- [DATA EXTRACTS]
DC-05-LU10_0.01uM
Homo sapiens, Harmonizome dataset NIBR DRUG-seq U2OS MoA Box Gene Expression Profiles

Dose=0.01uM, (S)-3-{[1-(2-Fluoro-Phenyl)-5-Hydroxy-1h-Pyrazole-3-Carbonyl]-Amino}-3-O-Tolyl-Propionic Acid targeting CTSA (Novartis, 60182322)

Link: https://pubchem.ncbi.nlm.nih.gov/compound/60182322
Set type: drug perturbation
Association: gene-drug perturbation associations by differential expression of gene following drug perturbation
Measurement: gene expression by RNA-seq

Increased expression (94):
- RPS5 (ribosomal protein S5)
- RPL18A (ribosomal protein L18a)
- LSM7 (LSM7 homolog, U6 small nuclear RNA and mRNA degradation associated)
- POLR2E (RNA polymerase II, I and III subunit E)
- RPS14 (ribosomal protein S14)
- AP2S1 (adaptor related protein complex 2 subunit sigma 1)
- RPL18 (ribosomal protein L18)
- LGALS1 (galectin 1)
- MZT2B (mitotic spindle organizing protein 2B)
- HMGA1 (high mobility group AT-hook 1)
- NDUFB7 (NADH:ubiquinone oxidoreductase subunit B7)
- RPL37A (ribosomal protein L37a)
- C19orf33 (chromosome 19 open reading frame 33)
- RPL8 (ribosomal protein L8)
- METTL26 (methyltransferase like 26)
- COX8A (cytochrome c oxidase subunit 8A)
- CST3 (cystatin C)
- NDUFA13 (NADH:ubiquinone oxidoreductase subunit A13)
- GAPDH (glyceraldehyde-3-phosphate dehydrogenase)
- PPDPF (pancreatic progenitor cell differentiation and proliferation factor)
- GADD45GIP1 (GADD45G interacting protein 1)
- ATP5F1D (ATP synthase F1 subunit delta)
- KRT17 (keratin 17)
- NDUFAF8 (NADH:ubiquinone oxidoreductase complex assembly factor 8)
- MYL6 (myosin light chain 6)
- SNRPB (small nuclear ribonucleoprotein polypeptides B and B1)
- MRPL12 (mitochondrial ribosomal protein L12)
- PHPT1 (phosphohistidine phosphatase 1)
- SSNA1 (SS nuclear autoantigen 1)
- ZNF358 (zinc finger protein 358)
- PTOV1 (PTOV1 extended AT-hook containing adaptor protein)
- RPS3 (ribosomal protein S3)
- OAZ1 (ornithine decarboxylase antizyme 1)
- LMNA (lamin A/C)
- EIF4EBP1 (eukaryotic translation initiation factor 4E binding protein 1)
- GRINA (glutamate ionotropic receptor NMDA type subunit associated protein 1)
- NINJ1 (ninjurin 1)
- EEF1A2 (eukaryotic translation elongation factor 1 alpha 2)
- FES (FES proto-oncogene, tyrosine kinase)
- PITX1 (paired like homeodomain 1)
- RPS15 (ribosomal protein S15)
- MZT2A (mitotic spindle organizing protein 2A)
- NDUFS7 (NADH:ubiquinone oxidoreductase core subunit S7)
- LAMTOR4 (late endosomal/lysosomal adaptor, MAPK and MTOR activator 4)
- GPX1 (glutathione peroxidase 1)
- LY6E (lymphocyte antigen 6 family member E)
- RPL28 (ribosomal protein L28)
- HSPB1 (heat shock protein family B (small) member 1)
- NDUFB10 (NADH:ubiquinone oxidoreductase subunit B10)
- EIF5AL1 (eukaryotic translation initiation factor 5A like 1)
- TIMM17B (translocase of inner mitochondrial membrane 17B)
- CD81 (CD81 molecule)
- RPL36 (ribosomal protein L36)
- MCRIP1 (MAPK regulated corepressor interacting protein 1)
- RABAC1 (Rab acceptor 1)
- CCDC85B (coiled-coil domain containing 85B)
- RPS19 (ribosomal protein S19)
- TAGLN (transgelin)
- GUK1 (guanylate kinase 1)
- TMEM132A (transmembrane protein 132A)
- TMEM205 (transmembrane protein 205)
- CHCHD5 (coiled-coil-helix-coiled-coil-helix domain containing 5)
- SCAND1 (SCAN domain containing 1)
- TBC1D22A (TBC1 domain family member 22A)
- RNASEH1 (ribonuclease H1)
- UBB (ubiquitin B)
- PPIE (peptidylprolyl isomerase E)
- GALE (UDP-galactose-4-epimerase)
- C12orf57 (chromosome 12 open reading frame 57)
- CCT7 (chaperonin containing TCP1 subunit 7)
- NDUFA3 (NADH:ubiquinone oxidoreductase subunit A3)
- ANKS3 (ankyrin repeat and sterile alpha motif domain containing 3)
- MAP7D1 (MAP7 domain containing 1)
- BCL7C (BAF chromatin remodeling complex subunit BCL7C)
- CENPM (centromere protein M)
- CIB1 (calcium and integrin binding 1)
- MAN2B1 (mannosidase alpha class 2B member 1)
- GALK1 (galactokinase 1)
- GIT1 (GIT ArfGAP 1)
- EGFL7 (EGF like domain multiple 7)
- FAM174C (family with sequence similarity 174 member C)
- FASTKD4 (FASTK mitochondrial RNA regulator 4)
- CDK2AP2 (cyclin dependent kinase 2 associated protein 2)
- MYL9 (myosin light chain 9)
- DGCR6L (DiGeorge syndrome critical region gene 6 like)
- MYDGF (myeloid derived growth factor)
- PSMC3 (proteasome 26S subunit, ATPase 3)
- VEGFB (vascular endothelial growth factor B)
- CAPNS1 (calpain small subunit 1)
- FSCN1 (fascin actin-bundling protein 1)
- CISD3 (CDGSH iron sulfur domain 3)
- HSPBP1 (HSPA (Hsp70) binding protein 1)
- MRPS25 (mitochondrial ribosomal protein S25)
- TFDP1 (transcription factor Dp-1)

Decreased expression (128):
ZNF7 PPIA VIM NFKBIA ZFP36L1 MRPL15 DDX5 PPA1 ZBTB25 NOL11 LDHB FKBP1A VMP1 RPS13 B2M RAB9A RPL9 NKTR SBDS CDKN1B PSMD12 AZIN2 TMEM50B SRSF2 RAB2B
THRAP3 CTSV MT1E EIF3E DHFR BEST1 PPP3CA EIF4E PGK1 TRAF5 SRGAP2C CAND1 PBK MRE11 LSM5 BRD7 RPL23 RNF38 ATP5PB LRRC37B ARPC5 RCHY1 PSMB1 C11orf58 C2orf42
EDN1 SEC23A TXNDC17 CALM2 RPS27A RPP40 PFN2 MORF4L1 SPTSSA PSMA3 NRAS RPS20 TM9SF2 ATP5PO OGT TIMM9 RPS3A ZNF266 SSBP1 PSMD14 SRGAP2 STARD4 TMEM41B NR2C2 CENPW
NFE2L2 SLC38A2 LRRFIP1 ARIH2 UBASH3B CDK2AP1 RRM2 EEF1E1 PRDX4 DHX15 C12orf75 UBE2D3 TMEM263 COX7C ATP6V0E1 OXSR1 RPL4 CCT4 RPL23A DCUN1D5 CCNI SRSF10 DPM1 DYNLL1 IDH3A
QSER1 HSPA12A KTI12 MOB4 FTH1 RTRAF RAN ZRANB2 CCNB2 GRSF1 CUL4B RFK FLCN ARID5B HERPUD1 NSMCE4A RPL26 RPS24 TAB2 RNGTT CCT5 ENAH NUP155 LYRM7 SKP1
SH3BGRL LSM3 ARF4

==

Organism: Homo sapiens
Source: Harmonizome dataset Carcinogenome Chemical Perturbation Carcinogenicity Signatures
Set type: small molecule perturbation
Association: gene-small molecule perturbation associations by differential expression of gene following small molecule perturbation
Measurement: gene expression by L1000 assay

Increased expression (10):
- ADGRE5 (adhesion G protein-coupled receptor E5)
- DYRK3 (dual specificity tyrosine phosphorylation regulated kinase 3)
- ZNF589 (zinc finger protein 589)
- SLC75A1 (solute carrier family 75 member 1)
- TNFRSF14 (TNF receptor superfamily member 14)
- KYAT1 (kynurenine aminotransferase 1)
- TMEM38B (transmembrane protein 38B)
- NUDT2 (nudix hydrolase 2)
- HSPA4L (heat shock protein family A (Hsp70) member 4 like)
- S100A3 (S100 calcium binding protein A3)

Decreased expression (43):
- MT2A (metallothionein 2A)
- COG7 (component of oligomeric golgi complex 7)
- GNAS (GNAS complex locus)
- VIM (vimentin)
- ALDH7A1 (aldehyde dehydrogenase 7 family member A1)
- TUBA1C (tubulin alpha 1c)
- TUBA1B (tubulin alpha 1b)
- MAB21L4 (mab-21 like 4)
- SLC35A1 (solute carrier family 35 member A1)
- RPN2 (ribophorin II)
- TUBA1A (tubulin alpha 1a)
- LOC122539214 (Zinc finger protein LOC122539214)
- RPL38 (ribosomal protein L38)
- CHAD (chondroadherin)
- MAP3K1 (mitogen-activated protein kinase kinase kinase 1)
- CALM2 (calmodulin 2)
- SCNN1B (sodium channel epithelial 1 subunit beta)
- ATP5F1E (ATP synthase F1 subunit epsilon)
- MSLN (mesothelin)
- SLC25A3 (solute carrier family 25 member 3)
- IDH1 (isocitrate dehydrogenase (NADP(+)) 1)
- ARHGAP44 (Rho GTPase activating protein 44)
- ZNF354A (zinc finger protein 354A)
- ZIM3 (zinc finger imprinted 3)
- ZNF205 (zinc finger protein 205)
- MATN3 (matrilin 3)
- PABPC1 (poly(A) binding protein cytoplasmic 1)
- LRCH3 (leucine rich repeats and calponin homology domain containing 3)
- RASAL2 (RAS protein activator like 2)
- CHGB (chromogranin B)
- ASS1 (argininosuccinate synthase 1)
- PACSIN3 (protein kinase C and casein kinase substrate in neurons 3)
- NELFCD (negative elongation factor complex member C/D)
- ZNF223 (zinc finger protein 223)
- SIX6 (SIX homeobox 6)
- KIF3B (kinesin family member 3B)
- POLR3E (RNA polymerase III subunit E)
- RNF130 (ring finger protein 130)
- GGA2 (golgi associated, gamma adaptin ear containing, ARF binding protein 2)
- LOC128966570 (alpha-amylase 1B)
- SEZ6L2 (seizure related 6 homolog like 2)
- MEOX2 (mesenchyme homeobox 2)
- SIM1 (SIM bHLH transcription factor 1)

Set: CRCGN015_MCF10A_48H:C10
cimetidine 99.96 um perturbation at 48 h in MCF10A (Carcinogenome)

--

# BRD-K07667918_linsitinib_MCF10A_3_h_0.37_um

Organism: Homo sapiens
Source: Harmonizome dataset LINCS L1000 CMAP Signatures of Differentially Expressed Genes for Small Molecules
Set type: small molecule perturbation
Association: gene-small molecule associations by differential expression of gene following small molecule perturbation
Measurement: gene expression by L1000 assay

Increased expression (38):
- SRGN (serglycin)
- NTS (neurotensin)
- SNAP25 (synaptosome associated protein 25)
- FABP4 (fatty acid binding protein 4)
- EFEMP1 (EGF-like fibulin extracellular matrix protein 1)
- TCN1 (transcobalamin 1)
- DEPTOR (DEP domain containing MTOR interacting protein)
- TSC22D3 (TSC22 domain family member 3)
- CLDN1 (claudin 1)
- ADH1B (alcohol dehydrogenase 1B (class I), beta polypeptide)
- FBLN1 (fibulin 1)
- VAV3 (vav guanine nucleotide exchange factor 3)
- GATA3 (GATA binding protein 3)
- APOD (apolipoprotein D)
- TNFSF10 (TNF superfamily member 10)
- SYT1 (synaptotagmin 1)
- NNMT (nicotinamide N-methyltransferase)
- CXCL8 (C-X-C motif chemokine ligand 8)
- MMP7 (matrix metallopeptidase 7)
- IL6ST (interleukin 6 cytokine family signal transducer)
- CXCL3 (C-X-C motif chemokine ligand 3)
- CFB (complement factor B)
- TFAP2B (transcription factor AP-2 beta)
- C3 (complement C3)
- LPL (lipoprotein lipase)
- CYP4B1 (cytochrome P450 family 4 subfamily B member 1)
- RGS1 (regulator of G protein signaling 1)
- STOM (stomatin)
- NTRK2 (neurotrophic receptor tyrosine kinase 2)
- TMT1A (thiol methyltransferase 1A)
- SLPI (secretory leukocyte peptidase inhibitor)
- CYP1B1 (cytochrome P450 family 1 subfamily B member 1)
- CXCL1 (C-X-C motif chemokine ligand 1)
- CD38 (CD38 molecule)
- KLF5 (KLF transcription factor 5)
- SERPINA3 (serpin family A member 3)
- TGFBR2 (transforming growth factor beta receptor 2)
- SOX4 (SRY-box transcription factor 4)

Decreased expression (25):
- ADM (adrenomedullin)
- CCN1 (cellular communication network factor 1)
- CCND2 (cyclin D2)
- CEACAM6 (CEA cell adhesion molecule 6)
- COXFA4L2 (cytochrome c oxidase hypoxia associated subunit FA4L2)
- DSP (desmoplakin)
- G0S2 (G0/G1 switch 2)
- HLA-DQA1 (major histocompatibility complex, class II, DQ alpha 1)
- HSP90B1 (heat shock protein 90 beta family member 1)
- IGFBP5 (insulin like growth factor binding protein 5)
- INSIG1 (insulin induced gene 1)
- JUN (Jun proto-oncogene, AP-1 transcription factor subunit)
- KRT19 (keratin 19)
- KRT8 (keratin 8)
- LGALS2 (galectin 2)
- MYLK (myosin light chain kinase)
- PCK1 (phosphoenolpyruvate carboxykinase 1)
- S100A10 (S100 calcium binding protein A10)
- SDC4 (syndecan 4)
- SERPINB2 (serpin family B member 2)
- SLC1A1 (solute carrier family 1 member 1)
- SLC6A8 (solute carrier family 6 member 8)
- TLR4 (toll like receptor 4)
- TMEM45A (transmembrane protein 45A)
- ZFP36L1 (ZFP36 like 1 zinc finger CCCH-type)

- [WHAT THE TASK ASKS] Your reply should be a single number: the count of lines above that include the string "type".

- [TASK RESPONSE] 5